今日は、籠井淑江先生の言葉のご紹介です。
〈あなたの好きなものは何?〉
私にとってこの質問は、小学校教諭時代、子どもと仲良くなる入り口の一つでした。ところが、好きなものも楽しいことも言えない子どもがいます。次に問いかけたのは、「あなたが楽に出来る事は何?」でした。3年生のA君の答えは、「味噌汁を作ること」「味噌汁を食べる家族の笑顔が好き」でした。
A君は、緊張感の張り詰めた家族の中で必死に生きていました。味噌汁でそれを緩和させる。A君の健気さに胸が痛くなりました。たかが担任の私にできることなどあまりありません。
それでも「犯罪を犯しても、どこか一カ所でも居場所のある子は立ち直れる」という少年鑑別所の精神科医の言葉を思い出し、私のできることを探してみました。毎週1回はその子と一緒に帰る。時にはお母さんと話す。その子のいいところを伝える。お母さんのいいところをみつける。話を聴かせていただく。そして、自分がその子の居場所になる。

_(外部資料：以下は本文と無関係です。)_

Organism: Homo sapiens
Source: Enrichr library LINCS L1000 Chem Pert
Set type: genes differentially expressed after treatment with a drug or compound
Resource: https://clue.io/

Up-regulated or higher (48):
RBM15B, PLK2, IRS2, LCN2, PRPF4, AREG, STAT1, CCL4, CFB, GNAS, SNX11, NPTX2, POLG2, TFF3, PELI1, SLC12A2, TAP1, TPD52L1, RPS4Y1, MSLN, SYBU, CDKN1A, NR4A2, ISG15, SLC39A8,
LEF1, IRF9, CHAC1, TWIST1, GUSBP3, SERINC1, CXCL8, NPIPB3, GBP2, GPER1, CXADR, DSP, IER3, HSD17B11, SWAP70, TTLL7, ITPRID2, MAPKAPK5, ENOSF1, RUNX3, BPHL, BHLHE41, CCDC92

Down-regulated or lower (30):
CYP4B1 NRP1 IMPA2 EIF5A MBNL2 CHST15 LIPA VCAN HSD11B1 MYCBP EFEMP1 SFTPB MDFIC ENO1 PID1 TM4SF1 DLK1 BNIP3 TTC3 VPS28 VAMP8 GLIPR1 MAPKAPK3 HMGA2 PHACTR2
CCND2 SFRP1 CST3 KCTD12 AKR1B10

Gene list: LJP008 PC3 24H-azacitidine-0.12
Organism: Homo sapiens
Source: Harmonizome dataset Carcinogenome Chemical Perturbation Carcinogenicity Signatures
Set type: small molecule perturbation
Association: gene-small molecule perturbation associations by differential expression of gene following small molecule perturbation
Measurement: gene expression by L1000 assay

Increased expression (24):
- E2F2 (E2F transcription factor 2)
- PPARG (peroxisome proliferator activated receptor gamma)
- NUDT9 (nudix hydrolase 9)
- DDIT4 (DNA damage inducible transcript 4)
- TIMM22 (translocase of inner mitochondrial membrane 22)
- HPRT1 (hypoxanthine phosphoribosyltransferase 1)
- IDE (insulin degrading enzyme)
- CHMP6 (charged multivesicular body protein 6)
- UBQLN2 (ubiquilin 2)
- UBR7 (ubiquitin protein ligase E3 component n-recognin 7)
- KDM5A (lysine demethylase 5A)
- KIF14 (kinesin family member 14)
- NOTCH1 (notch receptor 1)
- UFM1 (ubiquitin fold modifier 1)
- PLSCR3 (phospholipid scramblase 3)
- SCCPDH (saccharopine dehydrogenase (putative))
- JADE2 (jade family PHD finger 2)
- FGF16 (fibroblast growth factor 16)
- DIPK1A (divergent protein kinase domain 1A)
- ZNF550 (zinc finger protein 550)
- CDK19 (cyclin dependent kinase 19)
- HERC6 (HECT and RLD domain containing E3 ubiquitin protein ligase family member 6)
- SMIM41 (small integral membrane protein 41)
- TGFBR2 (transforming growth factor beta receptor 2)

Decreased expression (19):
OXA1L DERA CCNB2 LDHD SLC25A13 TARBP1 CNDP2 IARS2 EIF5 DNAJA3 ITGB1BP1 TLCD3A WASHC4 HMOX1 CASP3 ANKRD46 CSK SLC7A5 TSKU

Set: CRCGN014_HEPG2_3H:G04
2-aminoanthraquinone 39.4 um perturbation at 3 h in HEPG2 (Carcinogenome)
Zonisamide
Homo sapiens, Enrichr library LINCS L1000 Chem Pert Consensus Sigs

Set type: genes differentially expressed after treatment with a drug or compound
Resource: https://maayanlab.cloud/sigcom-lincs/#/Download

Up-regulated or higher (244):
APOLD1, RORA, GLUD2, PKM, MCM5, PSMB9, SMYD2, SERPINI1, SIDT1, LTF, PLBD1, LGALS3, CDCA4, TUBB4B, TM4SF1, SLC4A4, UNC13B, KDM5D, RPS5, RAN, ARPC5, MSMO1, HLTF, FBXL12, COG7,
CXCL2, DOK5, ACAT2, STEAP1, RPL29, MUC16, APOM, ZNF32, S100A2, KYNU, CHI3L1, SET, COL6A3, AHR, ATP5F1A, NOTCH3, PGAM1, EMX2, MMP12, NMB, SIRT3, IDE, APOC2, ESM1, GHR,
PSMB8, CRIP1, CXCL5, ALAD, MGAT4A, GJA1, TNFRSF11B, TARP, ID4, IVNS1ABP, GPM6B, TNC, ENG, UBL5, ANPEP, SUMO3, PLVAP, BTN3A2, HSPA8, CSRP2, TPI1, NME4, MRPS16, PTBP3, HLA-C,
RMND1, PCNA, ZIC1, FTO, SFN, CDC20, GRIA2, PGF, TYMS, FOXG1, PDZK1IP1, ADAMTS5, PSMD10, NRCAM, PGK1, TIMM22, POP5, BBOX1, PLPP3, CRYL1, PRPF4, SATB2, PDLIM4, SSBP2, HMGB2,
PPIC, EIF3I, VBP1, CXADR, HLA-B, KDM3A, SNRPD1, TYRP1, IGFBP2, HAT1, EIF5, TAGLN2, AHCY, NUSAP1, TMEM158, CD44, CDH3, SPCS1, MICALL1, DAZAP2, PI3, SNRPB, RFNG, YWHAE, CDH2,
IGFBP5, MYCL, FABP7, SSBP1, TUBB, ZWINT, LTBP2, RBBP4, FZD1, NCBP2, TRIB2, UBE2G2, EYA2, CFI, CXCL3, BATF3, DIRAS3, MDK, SMAGP, DNAJC9, POSTN, MRPL40, IL10RB, ID3, EFNB2,
TMEM230, ACOX2, SPINK5, SLC6A14, FKBP1A, ENO1, LTBP1, SLIRP, PLGRKT, HMGB3, BHLHE41, HMGN2, ALOX5AP, ERAP2, E2F2, RPL26L1, TBX2, RCAN1, AK4, AGTR1, IMPDH2, CDK2AP1, KRT5, CGGBP1, DNTT,
PFKL, DHRS9, IFRD2, CHL1, NDP, KRT16, ZNF266, TRMT5, ZNF177, IRF1, FAM107A, ZNF44, TLK2, LSM2, RAB6A, CD200, GSTA4, LEPR, TPM4, CDC42SE1, COXFA4L2, CCL20, NPC2, PSMB3, IL13RA2,
CD59, CAP1, ENO2, AKR1B10, ARL4C, RASA1, RNF128, RNF167, TCEAL1, TPGS2, ITGAE, LCN2, HIGD1A, LAMA3, APOBEC3G, NETO2, ACSS3, CALML3, MIF, LCP2, SLC14A1, MARCKSL1, SRGN, CXCL1, SCD,
EPHA4, YWHAQ, TNFAIP3, BCAS3, BIN2, CORO2B, MGP, TARBP1, CDC42, TRAPPC3, ITGA4, SLC37A4, HLA-F, ADH5, FCGBP, SALL1, CXCL8, MARCKS, MMP7

Down-regulated or lower (248):
ABLIM1 ACSL1 ADCY9 ADGRG6 ADH1B ADIPOQ ADRA2A ALDH1A1 APOD ARG2 ARHGAP29 ASPN AXL BICC1 BMP4 BST2 CAB39 CCL19 CCL8 CD163 CD36 CD55 CDKN1C CEBPB CFD
CHRDL1 CILP CLC CLU COL10A1 COL14A1 COL4A5 COL4A6 COL5A2 CPS1 CST1 CST4 CTSC CXCL12 CXCL14 CYB5R2 CYP1B1 DCN DDAH1 DDX3X DEGS1 DLK1 DNAJA3 DNAJC12 DPT
DTX4 EEF1A2 EFNA1 ELF1 ENTPD4 EPB41L3 ERBB3 ETNK1 ETS2 FABP4 FAM114A1 FBLN1 FBLN2 FBN2 FGF13 FGFR1 FGFR2 FILIP1L FNBP1L FOXO1 FZD2 GABRE GATA2 GBP2 GCC2
GNAI1 GPRC5B GSPT2 HOXB6 HOXC6 HOXD1 HSD17B2 HSPB8 HSPH1 IFI27 IFIT1 IGFBP1 IRS1 ISG15 ISG20 ITIH5 JMJD6 KDM6A KRT18 KRT7 L1CAM LAMB1 LAPTM4A LEPROTL1 LIMCH1
LRRC15 LRRC49 LY6E MAP7 MB MBP MCOLN1 MFAP2 MFAP4 MGLL MN1 MS4A1 MSLN MTUS1 MUC5B MXRA5 MYBPC1 MYH10 MYO6 MYRF NAT1 NFE2L1 NHERF1 NIT1 NNMT
NOTCH2 NOTCH2NLA NPTX2 NR1H3 NR2F2 NR3C1 NTS NUAK1 NUDT11 NUP58 NVL NXN OLFML3 OSBPL10 OSR2 PARP4 PBX1 PCSK6 PDCD4 PDE10A PDGFRL PDZD2 PEG10 PEG3 PFKFB3
PHACTR2 PITX1 PLA2G4C PLAAT3 PLAC8 PLD3 PLIN1 PLPP2 PRKCQ PRKCZ PRSS8 PTCH1 PTGIS PTPN13 PXDN RAB29 RBPMS RELB RERE RETREG1 RFX5 RGS13 RGS2 RRBP1 RSAD2
RTN2 SCGB2A2 SEC14L1 SEC62 SERPINA1 SERPINB9 SERPINF1 SERPING1 SFRP1 SGCE SHTN1 SLC19A2 SLC30A1 SLC31A2 SLC35D1 SLC38A1 SLC39A14 SLC39A8 SLC7A7 SLC7A8 SLCO4A1 SLIT2 SMC1A SP110 SPAG16
SPP1 SRC SRD5A1 ST6GAL1 ST6GALNAC5 STAP1 STAR STAT6 STK39 STX7 SVEP1 SYNE1 SYNM SYT1 TACC2 TASOR2 TBC1D9 TCF12 TCF7L2 TENT4A TES TFAP2C TFF1 TFF3 THBS2
THBS4 TIMM17B TIMP1 TM4SF4 TM9SF3 TMED5 TMT1A TNNT1 TNS3 TOB1 TOX3 TP53BP2 TPD52 TRPM4 TSC22D1 TSPAN13 TTN UBA1 USP11 VTCN1 WDR13 ZBTB18 ZHX2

そんな小さな事を繰り返すうちに、その子が私の膝に座るようになったのです。他の子も順に座ります。A君が膝を譲れない時には、他の子は待ってくれました。子どもたちの底なしの優しさに、どれほど彼は力をもらったことでしょう。そして、私も。
A君が今、どこでどうしているのかは分かりません。けれども、あの時のみんなの温かさは、A君を今も包んでいるのだと信じています。あなたに居場所はありますか?あなたは、誰かの居場所になっていますか?